National Identity, Curriculum, and the Making of Citizens
Citizenship in legal terms is acquired by birth (or naturalization), whereas national identity is not. The latter results from learning processes such as enculturation, socialization, and – last but not least – informal and formal education. The building and safeguarding of nations have been seen as a political, a juridical, and a pedagogical task. From early on, modern nation-states have established symbols to prove their existence and sovereignty against the outside and to provide their citizens with symbols to identify the nation and themselves. Although national currencies, national weights and measures, and postage stamps, for example, were first and foremost introduced for economic and administrative reasons, there was always a pedagogical agenda also. Through national symbols, people are expected to become emotionally and intellectually attached to the nation. This process was also the reason for building national libraries, national museums, and national theaters and ballets and for establishing national flags and anthems, holidays, and memorial days. Throughout the nineteenth and twentieth centuries, the nation became the most important point of reference for answering the question of who “we the people” are. Today, national symbolism remains a part of the concepts of national teams, national histories, and even national license plates.
Since the nineteenth century, public schools have been viewed as particularly good institutions for familiarizing children with national symbols and evoking national sentiments. Integrating as many national symbols into the curriculum as possible has been viewed as the most promising way of making children from various social, cultural, ethnic, religious, and linguistic backgrounds into national citizens. However, the curriculum had to be primarily secular and under public control so that other points of reference would not interfere with nation building.
One Nation, One Language
One of the most important school subjects has been language instruction. Language, both spoken and written, is the basis of most human communication. Language is also a very important part of the concepts of the nation and the nation-state. Long before the emergence of the nation-state, nations were identified with people speaking a single language. However, most modern States included more than one language group or, in the case of the United States, were confronted with immigrants speaking many languages. If a country wanted to be a “true” nation-state, it needed to harmonize the use of languages within its borders. France is an early example where this ideology of “one nation, one language” found its way into the curriculum. As early as 1794, Abbé Grégoire (1750–1831) asked the National Assembly to introduce French as the standard language in the new republic. Throughout the nineteenth century, French curricula were based on the maxim that every student should learn to use the langue d’oïl, i.e., standard French. However, Eugen Weber (1976) noted that it took more than a century to accomplish this task. Although it took some time, linguistic adjustments via schooling were viewed as one of the most-promising integration measures. Stephen Harp (1998) noted that in Alsace-Lorraine, a region whose national affiliation changed between Germany and France several times in the nineteenth and twentieth centuries, integrating the population into France or the German Reich mostly meant teaching French whenever Alsace-Lorraine was part of France and teaching German whenever it was part of Germany.

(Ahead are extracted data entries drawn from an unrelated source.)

Source: Rummagene, which extracts columns of genes from supplementary tables. Genes are given as human symbols even where the study used another organism, and not in the table's order.

Genes (5): IL33 CYP2S1 GPX4 IL18R1 BACH2
Column: 11325_2021_Article_2356.nxml--Loci
Caption: effect size (ß) with the total number of risk alleles for each individual [19, **2**]  Genome-wide significant (P < 5 × 10−8) loci associated with CRSwNPIL18R16p21BACH2IL3310p1416p13GPX4CYP2S1

Paper: PMC8857115
Column: 41588_2024_1688_MOESM4_ESM.xlsx-Supplementary_Table_4-Unnamed_20
Genes (98): CSF3, TSPAN7, CNKSR3, RAPGEF5, ARPC1B, LCN10, ASPH, ELOVL7, FOXF1, PLVAP, COL15A1, PRCP, SCARF1, HLA-E, MMP1, KITLG, STARD4, SLCO4A1, ST3GAL6, SLC12A6, PCDH1, SHROOM4, TMEM273, TNFRSF14, DRC11, PRSS23, CLDN15, VWF, STARD8, NDRG1, PDIA5, TNPO1, DOC2B, ADAMTS9, GIT1, EPB41L4A, MIER2, FBXO31, AK1, PRXL2B, SPAG9, EHD4, RAI14, OLFM1, RAMP3, FGD5, TLL1, FAR2, SLC9B2, AGAP3, EVA1C, RALGAPA2, SERPINE1, LPCAT4, LRRC1, MAPK11, MAP3K11, ACKR3, RAPGEF4, ENG, CCL14, SELP, ADSS2, ABI3, CSF2RB, TNFRSF6B, CPXM2, SQSTM1, ACKR1, CDC37, KCNN2, LCN6, UPP1, CCDC69, TSHZ1, KLF7, JAG1, SELE, TACR1, ARHGAP31, FHIP1B, ZNF385D, HIPK3, MED24, ATP1A1, MSN, HOXB9, GFOD1, ECE1, C2CD2, AQP1, NOS3, TPM3, MEOX1, TBC1D2, TMCC2, NEURL1B, PDE10A

Column: 41588_2024_1688_MOESM4_ESM.xlsx-Supplementary_Table_4-Unnamed_21
Genes (84): BMPR2, BTNL9, LUZP1, RUNDC3B, ELOVL3, CFAP20, CRACDL, HECW2, HBEGF, ADRB2, TNFSF9, HOXD1, POLR1G, SOCS3, LIPE, HDDC3, DDX23, B3GNT5, LRG1, ASXL1, TNMD, TMEM88, KBTBD2, SSH1, PIK3R3, RAPGEF3, KRABD2, TNFRSF10D, TRIM25, CYTL1, CCDC178, TRIM16, HOXB4, RALGDS, RBP7, CCDC85A, RUMY1, NOSTRIN, SCARB1, ERI1, GPIHBP1, RAPGEF4, AQP1, TBC1D30, PATL2, TIFA, PALMD, GATA2, SNAI1, KIF25, ACACB, HOXB3, MLKL, GPR146, ZNF608, DLL4, CD34, CASKIN2, LPAR6, SCN4A, CA4, FAM110D, CACHD1, PCDH17, C9orf40, CDC27, NSUN6, AQP7, ANAPC13, RND1, MCF2L2, PPM1D, TPO, LIFR, BST2, DEDD, GJA1, TMEM70, ELOC, CD300LG, TLR4, NOTCH4, SOX7, CD36

Column: 41588_2024_1688_MOESM4_ESM.xlsx-Supplementary_Table_4-Unnamed_22
Genes (97): FAM107A, GRPEL2, KCTD12, PLPP1, CD55, GABARAPL2, LTC4S, FES, THSD7A, SEMA3G, RAMP2, RASGRF2, ARPC5L, GIPC2, RHOB, PALMD, RPGR, PIK3C2B, BMX, MMRN2, CLEC14A, CDA, MYRIP, RALB, ICAM2, GMNN, KCNJ2, ITPRID2, NEDD9, SULF1, TM6SF1, ENPP2, DKK2, GPIHBP1, ACE, CYYR1, ADIPOR2, SOX17, CCL8, CTTNBP2NL, RPS6KA5, GJA5, FAM135A, PLLP, ARID5A, NHERF2, TEK, HEY1, IFI6, VEGFC, PPM1D, CDC42BPA, EGFL8, MCTP1, GARRE1, PTPRB, ARL2BP, TIFA, PCSK5, CLDN14, MRPL33, SOS1, MAST4, CAPZA2, SYNJ2, SLC45A4, DIPK1B, ABLIM3, NOS3, ASRGL1, SYT1, MMP28, PELI1, XAF1, IRAK2, PTPRM, ARL15, EFNB2, TSPAN2, LPCAT2, PNP, SWAP70, IGFBP3, JAG2, RNASE1, DOCK9, CCDC85A, FAM90A1, FAM124B, DEPP1, TOX2, PLCB4, SRP14, STK38L, IFI44L, KCNN3, PIK3R3

Column: 41588_2024_1688_MOESM4_ESM.xlsx-Supplementary_Table_4-Unnamed_23
Genes (100): CDH13, KCNN2, CYP1A1, MGST2, SLC12A7, ESM1, ARPC1B, ENG, TSPAN14, EDC3, CDC37, BCL6B, MAPK12, TMCC2, NR5A2, PLXNA2, GSDMD, TMEM255B, PDCL, C2CD2, DYSF, RASSF2, JDP2, TP53I11, KDR, ABLIM2, ARRB1, ANGPT2, LNX1, SLC17A5, PLVAP, SHANK3, PIR, EID3, SQSTM1, GRPEL2, ZNF71, SMAD6, ZSCAN31, ARHGDIA, CMTM8, OSGIN1, TIPE1, MLEC, ZNF366, HOXB6, MCF2L, PDE2A, PRXL2A, AFAP1L1, CLDN23, FAM167B, IL3RA, SIN3B, ANGPTL2, TSHZ1, COLGALT1, EFNB1, TM4SF18, KIFC3, PXDN, GSR, MECOM, RASIP1, GRAP, RASGRF2, TAOK2, EPHX1, CALCRL, NDST1, LXN, VWA1, GBE1, ADAMTS7, NAV1, ATP11A, SMAD1, SEC14L1, SEMA6B, ANKRD11, SH3TC1, NQO1, SOX18, CPLX1, GALNT18, F2RL3, ST6GALNAC3, KCNJ15, RFLNB, RAB12, ZC3H12C, TNPO1, DOCK9, TUBA1B, DOCK6, SEMA3F, ECE1, UBE2J1, HLA-A, PDGFB

Column: 41588_2024_1688_MOESM4_ESM.xlsx-Supplementary_Table_4-Unnamed_24
Genes (92): IRF8, STMN1, MYCN, GLIS3, CHRDL2, DHODH, BMP2K, PROX1, NBN, NOD2, DTX1, PRKCZ, FLRT2, ZNF704, HEY1, B3GNT7, PCSK6, PAQR3, ACKR2, EGLN3, C6orf141, AZIN2, KLF6, NHSL1, STOX2, NTAN1, MSMP, SCN3B, PSEN2, STAB2, HDIP1, BICD1, MMRN1, SMC4, SLC41A1, PLA1A, SH3BGRL2, FAM174B, NPEPPS, NINL, RAI14, ZDHHC14, NANP, BAALC, PGM2L1, LRRC15, NFATC1, TCFL5, SLC7A1, KBTBD11, NEO1, SNCA, RASGRP3, OSBP2, TTN, RAB32, NARF, GPRC5B, STK32B, SEMA3D, VPS35L, TIPE3, SEPHS1, CYLD, CCDC141, TGFB2, IQCK, CNKSR3, SIRPA, TMEM120A, HHEX, LYVE1, PPFIBP1, ZFPM2, ZNF71, GOPC, LATS2, SEMA3A, ARL4A, SMAGP, KLHL4, MRC1, NXN, NFAT5, ANKRD1, PKHD1L1, FAM171A1, EXOC6, SNTG2, P4HA3, PIEZO2, SIN3B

However, teaching children to use the national language was not the only task language education had to fulfill regarding national integration. In reading and writing classes, children were also familiarized with national idiosyncrasies regarding spelling, vocabulary, and typography. These idiosyncrasies distinguish two nations that share a single language. For example, the letter ß is used in Germany but not in German-speaking Switzerland; British English and American English differ in grammar and spelling as do French and Québécois.
Throughout the nineteenth and twentieth centuries, most nation-states adopted the “one nation, one language” ideology in their curricula, and many of them have retained it to this day. Therefore, the right to teach a local or regional language or to use such a language for instruction is a strong symbol of local autonomy (e.g., the use of Catalan in Catalonia). In many nations, minorities still strive for the acceptance of their language as a language of instruction. However, not all modern States adopted the “one nation, one language” ideology. Some States, for example, Canada, Belgium, Luxemburg, Finland, Afghanistan, and Switzerland, deliberately chose not to adopt one national language. In many cases, this situation is also mirrored in the curricula in different languages and in their content regarding language education. National identities apparently can also be multilingual (e.g., in Switzerland and Canada), although this multilingualism can also be a cause of internal friction (e.g., in Belgium).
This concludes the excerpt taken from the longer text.